Malabsorption
Homo sapiens, DisGeNET, all sources

UMLS: C3714745
Class: Finding

Score 0.1 to 0.3 (175):
AGA, AK2, APC, FAS, ATP7A, B2M, BMPR1A, BTK, C4A, CAV1, CD79A, CD79B, CFTR, CCR1, CCR6, CCN2, CTNNB1, CYBA, CYBB, CYP27A1, CD55, DKC1, DMP1, DNMT3B, TYMP,
ELN, ERCC2, F5, FLNA, CBLIF, GLA, MSH6, GTF2I, HBB, HELLS, HLA-B, HLA-DRB1, HPGD, IGHM, IGLL1, IL10, IL12A, IRF5, JAK2, KRAS, LIG4, LIMK1, EPCAM, MEFV, CIITA,
MLH1, MPI, MSH2, MT-CO1, MT-CO2, MT-CO3, MT-ND1, MT-ND4, MT-ND5, MT-ND6, MTTP, MT-TE, MT-TF, MT-TH, MT-TK, MT-TL1, MT-TQ, MT-TS1, MT-TS2, MT-TW, MYD88, NCF2, NCF4, OCRL, PARN,
PCSK1, ENPP1, PEX1, PEX6, PEX10, PEX12, PEX13, PEX14, ABCB4, PIK3CA, PIK3R1, PMS1, PMS2, POLG, PEX19, PEX2, PEX5, RFC2, RFX5, RFXAP, RMRP, RPS20, SAA1, SI, SLC2A2,
SLC5A1, SLCO2A1, AKR1D1, SRP54, STAT4, STX1A, TCF3, TERC, TERT, TGFB1, TGFBR2, TLR4, KDM6A, CLIP2, WFS1, XRCC4, KMT2D, KLRC4, PEX3, RFXANK, PEX11B, BAZ1B, RECQL4, PEX16, ADAMTS3,
GTF2IRD1, LPIN2, ZBTB24, HYOU1, SRCAP, SPINK5, CLCA4, FAN1, PMPCA, VPS13A, TINF2, TBL2, MLH3, BLNK, SH3KBP1, NEUROG3, FOXP3, SBDS, DCTN4, RTEL1, ERAP1, NSUN2, WRAP53, SLC29A3, NOP10,
SLC39A4, NHP2, PEX26, LRRC8A, TRMT5, SEMA4A, CYBC1, EFL1, FAT4, USB1, CTC1, HSD3B7, CDCA7, SLC46A1, DNAJC21, CCBE1, IL23R, ARX, UBR1, RFX6, UBAC2, SLC6A19, CISD2, NCF1, IL12A-AS1
Organism: Bos taurus
Source: Gene Ontology annotations
Aspect: molecular function
Evidence codes: IBA biological aspect of ancestor

Genes annotated directly (1):
- HOPX (HOP homeobox): enables, IBA

GO term: histone deacetylase regulator activity
Binds to and modulates the activity of histone deacetylase.
Identifier: GO:0035033
Parent terms: is a enzyme regulator activity
Disease: spinocerebellar ataxia 50
Species: Homo sapiens
Database: GenCC gene-disease validity submissions
Identifier: MONDO:0859334

Genes (1):
- NPTX1 (neuronal pentraxin 1): moderate (autosomal dominant, Ambry Genetics); strong (autosomal dominant, Labcorp Genetics (formerly Invitae)) PMID:34788392 PMID:35285082
WT1 (WT1 transcription factor)
Homo sapiens, TransmiR v3, literature

Activated microRNAs (1):
- hsa-mir-769: mesothelial cells, ChIP; PMID 36396626
Organism: Homo sapiens
Source: Harmonizome dataset COSMIC Cell Line Gene CNV Profiles
Set type: cell line
Association: gene-cell line associations by copy number variation of gene across cell lines
Measurement: copy number variation by microarray

High copy number (34):
- SPCS2 (signal peptidase complex subunit 2)
- TENM4 (teneurin transmembrane protein 4)
- XRRA1 (X-ray radiation resistance associated 1)
- GDPD4 (glycerophosphodiester phosphodiesterase domain containing 4)
- PAK1 (p21 (RAC1) activated kinase 1)
- NARS2 (asparaginyl-tRNA synthetase 2, mitochondrial)
- AQP11 (aquaporin 11)
- KCNE3 (potassium voltage-gated channel subfamily E regulatory subunit 3)
- LIPT2 (lipoyl(octanoyl) transferase 2)
- GAB2 (GRB2 associated binding protein 2)
- AAMDC (adipogenesis associated Mth938 domain containing)
- CLNS1A (chloride nucleotide-sensitive channel 1A)
- RSF1 (remodeling and spacing factor 1)
- POLD3 (DNA polymerase delta 3, accessory subunit)
- TPCN2 (two pore segment channel 2)
- MIR548K (microRNA 548k)
- FADD (Fas associated via death domain)
- MYEOV (myeloma overexpressed)
- PPFIA1 (PPFI scaffold protein A1)
- FGF3 (fibroblast growth factor 3)
- ANO1 (anoctamin 1)
- CTTN (cortactin)
- FGF4 (fibroblast growth factor 4)
- CCND1 (cyclin D1)
- FGF19 (fibroblast growth factor 19)
- LTO1 (LTO1 maturation factor of ABCE1)
- MRGPRX1 (MAS related GPR family member X1)
- MIR5579 (microRNA 5579)
- MIR708 (microRNA 708)
- RNF169 (ring finger protein 169)
- CHRDL2 (chordin like 2)
- MIR4696 (microRNA 4696)
- INTS4 (integrator complex subunit 4)
- SHANK2 (SH3 and multiple ankyrin repeat domains 2)

Gene list: MDA-MB-175-VII
postsynaptic neurotransmitter receptor internalization
Rattus norvegicus, Gene Ontology annotations

A receptor-mediated endocytosis process that results in the internalization of a neurotransmitter receptor from the postsynaptic membrane endocytic zone into an endocytic vesicle.

Identifier: GO:0098884
Synonyms: postsynaptic neurotransmitter receptor endocytosis
Parent terms: is a vesicle-mediated transport in synapse; is a regulation of postsynaptic membrane neurotransmitter receptor levels; is a neurotransmitter receptor internalization; is a postsynaptic endocytosis
Aspect: biological process
Evidence codes: EXP inferred from experiment; IBA biological aspect of ancestor; IDA direct assay; IEA electronic annotation; IEP expression pattern; IMP mutant phenotype; ISO sequence orthology; NAS non-traceable author statement

Genes annotated directly (12):
- Ap2b1 (adaptor related protein complex 2 subunit beta 1): involved in, EXP (occurs in glutamatergic synapse; occurs in cerebral cortex) PMID:17289840; IDA (occurs in glutamatergic synapse; occurs in cerebral cortex) PMID:17289840; IMP (occurs in glutamatergic synapse; occurs in cerebral cortex) PMID:17289840; NAS (occurs in glutamatergic synapse; occurs in cerebral cortex) PMID:17289840; 2 more
- Ap2m1 (adaptor related protein complex 2 subunit mu 1): involved in, EXP (occurs in glutamatergic synapse; occurs in cerebral cortex) PMID:17289840; IDA (occurs in glutamatergic synapse; occurs in cerebral cortex) PMID:17289840; IMP (occurs in glutamatergic synapse; occurs in cerebral cortex) PMID:17289840; IBA; 2 more
- Ap2s1 (adaptor related protein complex 2 subunit sigma 1): involved in, EXP (occurs in glutamatergic synapse; occurs in cerebral cortex) PMID:17289840; IDA (occurs in glutamatergic synapse; occurs in cerebral cortex) PMID:17289840; IMP (occurs in glutamatergic synapse; occurs in cerebral cortex) PMID:17289840; NAS (occurs in glutamatergic synapse; occurs in cerebral cortex) PMID:17289840
- Ap3m1 (adaptor related protein complex 3 subunit mu 1): involved in, IBA; ISO
- Caly (calcyon neuron-specific vesicular protein): involved in, ISO
- Eps15 (epidermal growth factor receptor pathway substrate 15): involved in, IDA (occurs in glutamatergic synapse; occurs in hippocampal formation) PMID:25023288; IEP (occurs in glutamatergic synapse; occurs in hippocampal formation) PMID:25023288; IMP (occurs in glutamatergic synapse; occurs in hippocampal formation) PMID:25023288
- Myo6 (myosin VI): involved in, ISO
- Rab11fip5 (RAB11 family interacting protein 5): involved in, ISO
- Rab5a (RAB5A, member RAS oncogene family): involved in, IDA (occurs in glutamatergic synapse; occurs in hippocampal formation) PMID:15629704; IMP (occurs in glutamatergic synapse; occurs in hippocampal formation) PMID:15629704
- Rab5al1 (Rab5a, member RAS oncogene family-like 1): involved in, IDA (occurs in glutamatergic synapse; occurs in hippocampal formation) PMID:15629704; IMP (occurs in glutamatergic synapse; occurs in hippocampal formation) PMID:15629704
- Sh3glb2 (SH3 domain-containing GRB2-like endophilin B2): involved in, IDA (occurs in glutamatergic synapse; occurs in hippocampal formation) PMID:26776730; IEP (occurs in glutamatergic synapse; occurs in hippocampal formation) PMID:26776730; IMP (occurs in glutamatergic synapse; occurs in hippocampal formation) PMID:26776730
- Tmub1 (transmembrane and ubiquitin-like domain containing 1): involved in, IDA PMID:18665261
Organism: Homo sapiens
Source: Enrichr library GeDiPNet 2023
Set type: genes associated with a disease
Resource: http://gedipnet.bicnirrh.res.in/

Genes (13):
- ARL13B (ARF like GTPase 13B)
- ATP2A2 (ATPase sarcoplasmic/endoplasmic reticulum Ca2+ transporting 2)
- BBS2 (Bardet-Biedl syndrome 2)
- BBS5 (Bardet-Biedl syndrome 5)
- BBS9 (Bardet-Biedl syndrome 9)
- CEP290 (centrosomal protein 290)
- DYNC2H1 (dynein cytoplasmic 2 heavy chain 1)
- KIAA0586 (KIAA0586)
- LRRCC1 (leucine rich repeat and coiled-coil centrosomal protein 1)
- TMEM231 (transmembrane protein 231)
- TMEM67 (transmembrane protein 67)
- TRAPPC3 (trafficking protein particle complex subunit 3)
- WDR19 (WD repeat domain 19)

Set: Keratosis Follicularis
nitric-oxide synthase activity
Drosophila melanogaster, Gene Ontology annotations

Catalysis of the reaction: L-arginine + n NADPH + n H+ + m O2 = citrulline + nitric oxide + n NADP+.

Identifier: GO:0004517
Synonyms: nitric oxide synthase activity
Parent terms: is a oxidoreductase activity, acting on paired donors, with incorporation or reduction of molecular oxygen, NAD(P)H as one donor, and incorporation of one atom of oxygen
Aspect: molecular function
Evidence codes: IBA biological aspect of ancestor; IDA direct assay; IEA electronic annotation; IMP mutant phenotype; ISS sequence or structural similarity

Genes annotated directly (1):
- Nos (Nitric oxide synthase): enables, IDA PMID:7568075; IMP PMID:7568075; IEA; IBA; 2 more
intellectual developmental disorder and retinitis pigmentosa; IDDRP
Homo sapiens, GenCC gene-disease validity submissions

Identifier: MONDO:0032594

Genes (1):
- SCAPER (S-phase cyclin A associated protein in the ER): moderate (autosomal recessive, Ambry Genetics); strong (autosomal recessive, Labcorp Genetics (formerly Invitae)) PMID:28794130; strong (autosomal recessive, G2P) PMID:21937992 PMID:28041643; definitive (autosomal recessive, ClinGen) PMID:28794130 PMID:30723319
microRNA set: Transcriptional activation of p53 responsive genes
Species: Homo sapiens
Database: miEAA, miRPathDB Reactome mature

microRNAs (51):
- hsa-miR-106a-5p
- hsa-miR-106b-5p
- hsa-miR-10b-5p
- hsa-miR-1233-5p
- hsa-miR-1237-5p
- hsa-miR-125a-5p
- hsa-miR-125b-5p
- hsa-miR-17-5p
- hsa-miR-185-5p
- hsa-miR-1908-5p
- hsa-miR-1909-3p
- hsa-miR-1972
- hsa-miR-20a-5p
- hsa-miR-28-5p
- hsa-miR-3180
- hsa-miR-3180-3p
- hsa-miR-3196
- hsa-miR-328-5p
- hsa-miR-3937
- hsa-miR-4306
- hsa-miR-4488
- hsa-miR-4531
- hsa-miR-4533
- hsa-miR-4644
- hsa-miR-4651
- hsa-miR-4682
- hsa-miR-4697-5p
- hsa-miR-4725-3p
- hsa-miR-505-5p
- hsa-miR-608
- hsa-miR-637
- hsa-miR-663a
- hsa-miR-6722-3p
- hsa-miR-6737-5p
- hsa-miR-6752-5p
- hsa-miR-6756-5p
- hsa-miR-6766-5p
- hsa-miR-6778-5p
- hsa-miR-6780b-5p
- hsa-miR-6787-5p
- hsa-miR-6795-5p
- hsa-miR-6803-5p
- hsa-miR-6805-5p
- hsa-miR-6812-5p
- hsa-miR-6816-5p
- hsa-miR-6819-5p
- hsa-miR-6842-5p
- hsa-miR-6885-5p
- hsa-miR-6887-5p
- hsa-miR-7109-5p
- hsa-miR-7110-5p
Organism: Mus musculus
Source: Gene Ontology annotations
Aspect: biological process
Evidence codes: IDA direct assay; IEA electronic annotation; IGI genetic interaction; IMP mutant phenotype; ISO sequence orthology; ISS sequence or structural similarity

Genes annotated directly (5):
- Il4 (interleukin 4): acts upstream of or within, IGI with Stat6 PMID:20706986
- Mtor (mechanistic target of rapamycin kinase): involved in, IMP PMID:26410627
- Spn (sialophorin): involved in, ISS; IEA; ISO
- Stat6 (signal transducer and activator of transcription 6): acts upstream of or within, IGI with Il4 PMID:20706986
- Tbx21 (T-box 21): involved in, IDA PMID:10761931

GO term: T-helper 1 cell lineage commitment
The process in which a CD4-positive, alpha-beta T cell becomes committed to becoming a T-helper 1 cell, a CD4-positive, alpha-beta T cell specialized to promote immunological processes often associated with resistance to intracellular bacteria, fungi, and protozoa, and pathological conditions such as arthritis.
Identifier: GO:0002296
Synonyms: T-helper 1 cell fate commitment; Th1 cell lineage commitment; Th1 fate commitment
Parent terms: is a T-helper cell lineage commitment; part of T-helper 1 cell differentiation
ureteral obstruction
Homo sapiens, Harmonizome dataset HPO Gene-Disease Associations

Link: http://compbio.charite.de/hpoweb/showterm?id=HP:0006000
Set type: phenotype
Association: gene-phenotype associations by mapping disease genes to disease phenotypes
Measurement: association by data aggregation

Genes (15):
- ATP7A (ATPase copper transporting alpha)
- HOXD13 (homeobox D13)
- CTLA4 (cytotoxic T-lymphocyte associated protein 4)
- PIGL (phosphatidylinositol glycan anchor biosynthesis class L)
- DHCR7 (7-dehydrocholesterol reductase)
- ITGB4 (integrin subunit beta 4)
- KMT2D (lysine methyltransferase 2D)
- ITGA6 (integrin subunit alpha 6)
- FLNA (filamin A)
- SETBP1 (SET binding protein 1)
- HLA-DPB1 (major histocompatibility complex, class II, DP beta 1)
- HOXA13 (homeobox A13)
- PTPN22 (protein tyrosine phosphatase non-receptor type 22)
- HNF1B (HNF1 homeobox B)
- PRTN3 (proteinase 3)
Gene set: DQX1
Species: Homo sapiens
Database: Enrichr library BioPlex 2017
Set type: proteins that physically interact with the named protein or belong to its complex
Resource: http://bioplex.hms.harvard.edu/

Genes (13):
- APPBP2 (amyloid beta precursor protein binding protein 2)
- FBXO30 (F-box protein 30)
- KIF1A (kinesin family member 1A)
- LOC81691
- LRIF1 (ligand dependent nuclear receptor interacting factor 1)
- MTO1 (mitochondrial tRNA translation optimization 1)
- MYO5C (myosin VC)
- MYO9A (myosin IXA)
- MYO9B (myosin IXB)
- NDUFA3 (NADH:ubiquinone oxidoreductase subunit A3)
- PEAK1 (pseudopodium enriched atypical kinase 1)
- PER1 (period circadian regulator 1)
- PSMG4 (proteasome assembly chaperone 4)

_ _ _ _ _

*Your task*: Only a word-for-word repetition of the lines from the one containing "- MTO1 (mitochondrial" to the final line of the data above counts as the answer.

*Answer box*:
- MTO1 (mitochondrial tRNA translation optimization 1)
- MYO5C (myosin VC)
- MYO9A (myosin IXA)
- MYO9B (myosin IXB)
- NDUFA3 (NADH:ubiquinone oxidoreductase subunit A3)
- PEAK1 (pseudopodium enriched atypical kinase 1)
- PER1 (period circadian regulator 1)
- PSMG4 (proteasome assembly chaperone 4)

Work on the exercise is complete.